__TO DO__: Go through the following data and transcribe exactly the stretch of lines from the one holding "arhgef12a (101464277): rho" to the one holding "POLD4 (139327376): DNA", both included.

(Data items)
┄┄┄┄┄┄
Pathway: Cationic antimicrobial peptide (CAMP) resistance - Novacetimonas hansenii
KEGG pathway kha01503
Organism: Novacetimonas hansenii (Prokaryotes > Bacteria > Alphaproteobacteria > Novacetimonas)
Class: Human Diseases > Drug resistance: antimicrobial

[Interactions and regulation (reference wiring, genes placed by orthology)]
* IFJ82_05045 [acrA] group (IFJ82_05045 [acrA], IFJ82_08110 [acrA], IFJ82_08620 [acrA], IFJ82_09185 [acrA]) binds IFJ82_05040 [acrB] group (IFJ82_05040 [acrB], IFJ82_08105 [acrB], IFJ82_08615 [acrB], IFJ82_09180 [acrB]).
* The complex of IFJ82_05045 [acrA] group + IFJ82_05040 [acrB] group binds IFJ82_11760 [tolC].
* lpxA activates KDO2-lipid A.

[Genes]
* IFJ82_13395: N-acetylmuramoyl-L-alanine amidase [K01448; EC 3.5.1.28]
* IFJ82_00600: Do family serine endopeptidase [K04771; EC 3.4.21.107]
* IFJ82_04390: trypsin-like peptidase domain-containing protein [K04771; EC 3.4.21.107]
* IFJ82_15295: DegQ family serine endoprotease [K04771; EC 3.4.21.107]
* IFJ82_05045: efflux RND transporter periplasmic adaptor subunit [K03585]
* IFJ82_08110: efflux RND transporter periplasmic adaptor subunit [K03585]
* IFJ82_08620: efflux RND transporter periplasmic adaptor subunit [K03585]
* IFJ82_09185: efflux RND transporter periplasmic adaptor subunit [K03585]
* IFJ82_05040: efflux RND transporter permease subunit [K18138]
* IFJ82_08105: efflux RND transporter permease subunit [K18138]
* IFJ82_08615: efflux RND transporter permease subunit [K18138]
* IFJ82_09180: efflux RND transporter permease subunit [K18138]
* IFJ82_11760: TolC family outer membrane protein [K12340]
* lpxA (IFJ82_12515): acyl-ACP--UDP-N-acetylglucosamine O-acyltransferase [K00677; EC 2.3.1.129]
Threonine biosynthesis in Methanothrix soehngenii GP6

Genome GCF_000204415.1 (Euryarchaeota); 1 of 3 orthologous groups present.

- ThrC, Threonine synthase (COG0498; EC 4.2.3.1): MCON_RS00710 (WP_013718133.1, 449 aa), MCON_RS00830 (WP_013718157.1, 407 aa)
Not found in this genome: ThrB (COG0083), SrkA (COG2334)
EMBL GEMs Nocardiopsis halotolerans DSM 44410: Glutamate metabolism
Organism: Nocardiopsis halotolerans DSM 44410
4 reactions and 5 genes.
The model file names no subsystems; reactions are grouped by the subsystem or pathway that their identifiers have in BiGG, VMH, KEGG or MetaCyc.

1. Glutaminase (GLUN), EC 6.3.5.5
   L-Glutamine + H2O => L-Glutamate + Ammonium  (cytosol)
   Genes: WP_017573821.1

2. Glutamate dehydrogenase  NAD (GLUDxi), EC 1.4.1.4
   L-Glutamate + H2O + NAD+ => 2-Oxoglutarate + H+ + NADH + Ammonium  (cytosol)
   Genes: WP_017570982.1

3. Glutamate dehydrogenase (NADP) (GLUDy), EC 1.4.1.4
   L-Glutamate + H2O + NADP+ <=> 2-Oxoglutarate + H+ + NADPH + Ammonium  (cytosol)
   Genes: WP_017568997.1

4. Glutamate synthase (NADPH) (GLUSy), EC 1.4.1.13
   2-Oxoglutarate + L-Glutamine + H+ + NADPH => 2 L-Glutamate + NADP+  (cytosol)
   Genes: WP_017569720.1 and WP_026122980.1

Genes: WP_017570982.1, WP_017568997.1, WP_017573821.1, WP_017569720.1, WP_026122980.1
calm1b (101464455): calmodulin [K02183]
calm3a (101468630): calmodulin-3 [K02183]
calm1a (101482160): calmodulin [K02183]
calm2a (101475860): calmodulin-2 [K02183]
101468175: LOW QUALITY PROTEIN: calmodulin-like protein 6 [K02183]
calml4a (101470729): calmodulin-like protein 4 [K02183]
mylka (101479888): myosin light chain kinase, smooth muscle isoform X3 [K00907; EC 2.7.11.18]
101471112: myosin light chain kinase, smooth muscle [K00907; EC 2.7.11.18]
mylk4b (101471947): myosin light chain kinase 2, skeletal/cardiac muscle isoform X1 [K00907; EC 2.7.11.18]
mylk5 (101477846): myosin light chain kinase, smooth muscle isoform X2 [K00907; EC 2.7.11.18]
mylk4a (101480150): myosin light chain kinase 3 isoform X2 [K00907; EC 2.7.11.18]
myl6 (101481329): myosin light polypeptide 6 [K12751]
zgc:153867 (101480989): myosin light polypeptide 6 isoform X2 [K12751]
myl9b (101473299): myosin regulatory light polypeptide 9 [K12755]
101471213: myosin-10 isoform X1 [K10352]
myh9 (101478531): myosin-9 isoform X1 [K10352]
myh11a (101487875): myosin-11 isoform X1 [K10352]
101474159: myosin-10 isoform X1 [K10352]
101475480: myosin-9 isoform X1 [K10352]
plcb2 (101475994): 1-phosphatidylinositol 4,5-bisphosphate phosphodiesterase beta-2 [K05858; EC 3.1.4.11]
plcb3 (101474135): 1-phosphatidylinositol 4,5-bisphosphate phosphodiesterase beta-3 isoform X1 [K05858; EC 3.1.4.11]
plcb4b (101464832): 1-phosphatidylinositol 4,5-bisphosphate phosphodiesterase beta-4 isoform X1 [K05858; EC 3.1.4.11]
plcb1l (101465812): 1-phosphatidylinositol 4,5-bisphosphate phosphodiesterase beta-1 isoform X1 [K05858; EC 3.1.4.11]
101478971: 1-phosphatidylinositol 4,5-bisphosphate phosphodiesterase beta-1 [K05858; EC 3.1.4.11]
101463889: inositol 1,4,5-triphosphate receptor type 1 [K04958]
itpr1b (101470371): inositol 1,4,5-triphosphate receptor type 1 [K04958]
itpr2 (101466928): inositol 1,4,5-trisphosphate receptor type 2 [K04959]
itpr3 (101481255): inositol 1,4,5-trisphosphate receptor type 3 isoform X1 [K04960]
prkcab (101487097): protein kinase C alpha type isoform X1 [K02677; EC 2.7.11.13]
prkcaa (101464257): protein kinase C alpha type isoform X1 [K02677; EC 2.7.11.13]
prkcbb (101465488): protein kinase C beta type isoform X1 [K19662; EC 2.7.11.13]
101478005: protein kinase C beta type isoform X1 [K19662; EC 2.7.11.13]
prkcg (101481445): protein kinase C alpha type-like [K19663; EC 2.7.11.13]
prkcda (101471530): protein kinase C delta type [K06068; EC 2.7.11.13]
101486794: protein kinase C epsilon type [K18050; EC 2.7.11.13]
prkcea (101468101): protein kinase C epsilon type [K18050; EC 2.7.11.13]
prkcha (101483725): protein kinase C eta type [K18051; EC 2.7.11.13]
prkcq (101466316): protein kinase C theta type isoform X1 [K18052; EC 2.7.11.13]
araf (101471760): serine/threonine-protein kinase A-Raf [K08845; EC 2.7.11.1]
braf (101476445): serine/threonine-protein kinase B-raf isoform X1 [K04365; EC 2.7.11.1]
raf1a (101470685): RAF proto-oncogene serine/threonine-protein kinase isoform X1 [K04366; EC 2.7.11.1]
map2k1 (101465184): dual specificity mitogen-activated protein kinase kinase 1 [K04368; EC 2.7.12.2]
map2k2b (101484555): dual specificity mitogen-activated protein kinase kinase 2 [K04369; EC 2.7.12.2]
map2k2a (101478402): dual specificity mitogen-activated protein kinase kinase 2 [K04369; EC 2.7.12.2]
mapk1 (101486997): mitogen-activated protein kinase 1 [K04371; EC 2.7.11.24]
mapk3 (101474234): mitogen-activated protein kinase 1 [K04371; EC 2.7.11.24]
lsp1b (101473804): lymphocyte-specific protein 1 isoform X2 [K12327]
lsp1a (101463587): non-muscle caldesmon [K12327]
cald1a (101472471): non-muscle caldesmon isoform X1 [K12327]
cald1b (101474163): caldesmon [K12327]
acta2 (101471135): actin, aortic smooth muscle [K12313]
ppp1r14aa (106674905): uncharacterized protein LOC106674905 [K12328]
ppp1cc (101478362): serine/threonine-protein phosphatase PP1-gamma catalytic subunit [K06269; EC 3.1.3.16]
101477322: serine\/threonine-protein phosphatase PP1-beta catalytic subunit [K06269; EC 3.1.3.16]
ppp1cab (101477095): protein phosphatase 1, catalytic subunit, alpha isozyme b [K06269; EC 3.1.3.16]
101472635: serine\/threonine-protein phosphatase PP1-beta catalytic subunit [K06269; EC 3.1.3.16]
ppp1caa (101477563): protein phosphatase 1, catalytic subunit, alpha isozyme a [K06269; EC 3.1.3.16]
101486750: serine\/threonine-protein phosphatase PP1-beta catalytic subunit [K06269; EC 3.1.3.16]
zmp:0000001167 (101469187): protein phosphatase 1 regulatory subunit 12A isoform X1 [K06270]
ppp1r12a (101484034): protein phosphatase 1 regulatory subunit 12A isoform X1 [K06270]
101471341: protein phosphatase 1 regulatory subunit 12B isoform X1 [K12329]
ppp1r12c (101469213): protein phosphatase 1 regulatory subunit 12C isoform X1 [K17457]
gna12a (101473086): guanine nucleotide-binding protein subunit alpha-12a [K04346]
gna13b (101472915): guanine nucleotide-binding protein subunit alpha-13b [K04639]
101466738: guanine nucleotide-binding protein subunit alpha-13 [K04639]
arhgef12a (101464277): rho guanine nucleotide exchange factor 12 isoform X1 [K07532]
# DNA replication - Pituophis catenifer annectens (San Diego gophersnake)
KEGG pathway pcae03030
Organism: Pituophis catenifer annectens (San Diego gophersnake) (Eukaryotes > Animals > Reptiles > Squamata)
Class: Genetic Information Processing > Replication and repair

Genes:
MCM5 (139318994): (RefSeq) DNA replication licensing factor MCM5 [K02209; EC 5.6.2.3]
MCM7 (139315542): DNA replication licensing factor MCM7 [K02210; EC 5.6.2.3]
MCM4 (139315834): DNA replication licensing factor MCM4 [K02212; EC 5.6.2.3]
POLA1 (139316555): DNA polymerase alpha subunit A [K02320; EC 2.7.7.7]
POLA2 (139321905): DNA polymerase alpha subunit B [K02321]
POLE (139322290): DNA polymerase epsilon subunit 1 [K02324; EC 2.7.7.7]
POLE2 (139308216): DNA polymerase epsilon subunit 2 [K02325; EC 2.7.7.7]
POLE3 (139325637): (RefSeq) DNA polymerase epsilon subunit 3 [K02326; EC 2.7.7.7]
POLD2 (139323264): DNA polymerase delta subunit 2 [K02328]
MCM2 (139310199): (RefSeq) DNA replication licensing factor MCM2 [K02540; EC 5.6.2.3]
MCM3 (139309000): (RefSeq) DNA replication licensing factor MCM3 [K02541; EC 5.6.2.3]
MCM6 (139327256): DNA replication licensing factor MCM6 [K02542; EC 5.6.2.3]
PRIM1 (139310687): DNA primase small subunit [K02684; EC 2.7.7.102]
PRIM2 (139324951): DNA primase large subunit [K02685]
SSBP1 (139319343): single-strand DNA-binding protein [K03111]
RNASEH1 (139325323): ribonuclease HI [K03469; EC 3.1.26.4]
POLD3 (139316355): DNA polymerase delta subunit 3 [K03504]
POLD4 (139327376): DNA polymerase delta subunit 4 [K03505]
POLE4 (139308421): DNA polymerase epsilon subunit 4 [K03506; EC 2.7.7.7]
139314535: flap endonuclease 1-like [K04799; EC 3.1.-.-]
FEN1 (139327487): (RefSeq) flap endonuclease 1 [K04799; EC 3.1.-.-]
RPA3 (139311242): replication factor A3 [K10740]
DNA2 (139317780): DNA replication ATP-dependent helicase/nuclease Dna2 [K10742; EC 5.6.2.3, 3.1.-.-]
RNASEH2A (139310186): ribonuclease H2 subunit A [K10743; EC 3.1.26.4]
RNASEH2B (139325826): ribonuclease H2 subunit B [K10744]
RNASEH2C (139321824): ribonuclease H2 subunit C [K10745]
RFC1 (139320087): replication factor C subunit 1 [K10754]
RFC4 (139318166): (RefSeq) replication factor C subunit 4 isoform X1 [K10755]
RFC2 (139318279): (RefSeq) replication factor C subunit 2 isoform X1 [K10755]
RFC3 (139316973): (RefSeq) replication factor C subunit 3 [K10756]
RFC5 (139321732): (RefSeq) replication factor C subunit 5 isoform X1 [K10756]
┄┄┄┄┄┄
__TASK OUTPUT__:
arhgef12a (101464277): rho guanine nucleotide exchange factor 12 isoform X1 [K07532]
# DNA replication - Pituophis catenifer annectens (San Diego gophersnake)
KEGG pathway pcae03030
Organism: Pituophis catenifer annectens (San Diego gophersnake) (Eukaryotes > Animals > Reptiles > Squamata)
Class: Genetic Information Processing > Replication and repair

Genes:
MCM5 (139318994): (RefSeq) DNA replication licensing factor MCM5 [K02209; EC 5.6.2.3]
MCM7 (139315542): DNA replication licensing factor MCM7 [K02210; EC 5.6.2.3]
MCM4 (139315834): DNA replication licensing factor MCM4 [K02212; EC 5.6.2.3]
POLA1 (139316555): DNA polymerase alpha subunit A [K02320; EC 2.7.7.7]
POLA2 (139321905): DNA polymerase alpha subunit B [K02321]
POLE (139322290): DNA polymerase epsilon subunit 1 [K02324; EC 2.7.7.7]
POLE2 (139308216): DNA polymerase epsilon subunit 2 [K02325; EC 2.7.7.7]
POLE3 (139325637): (RefSeq) DNA polymerase epsilon subunit 3 [K02326; EC 2.7.7.7]
POLD2 (139323264): DNA polymerase delta subunit 2 [K02328]
MCM2 (139310199): (RefSeq) DNA replication licensing factor MCM2 [K02540; EC 5.6.2.3]
MCM3 (139309000): (RefSeq) DNA replication licensing factor MCM3 [K02541; EC 5.6.2.3]
MCM6 (139327256): DNA replication licensing factor MCM6 [K02542; EC 5.6.2.3]
PRIM1 (139310687): DNA primase small subunit [K02684; EC 2.7.7.102]
PRIM2 (139324951): DNA primase large subunit [K02685]
SSBP1 (139319343): single-strand DNA-binding protein [K03111]
RNASEH1 (139325323): ribonuclease HI [K03469; EC 3.1.26.4]
POLD3 (139316355): DNA polymerase delta subunit 3 [K03504]
POLD4 (139327376): DNA polymerase delta subunit 4 [K03505]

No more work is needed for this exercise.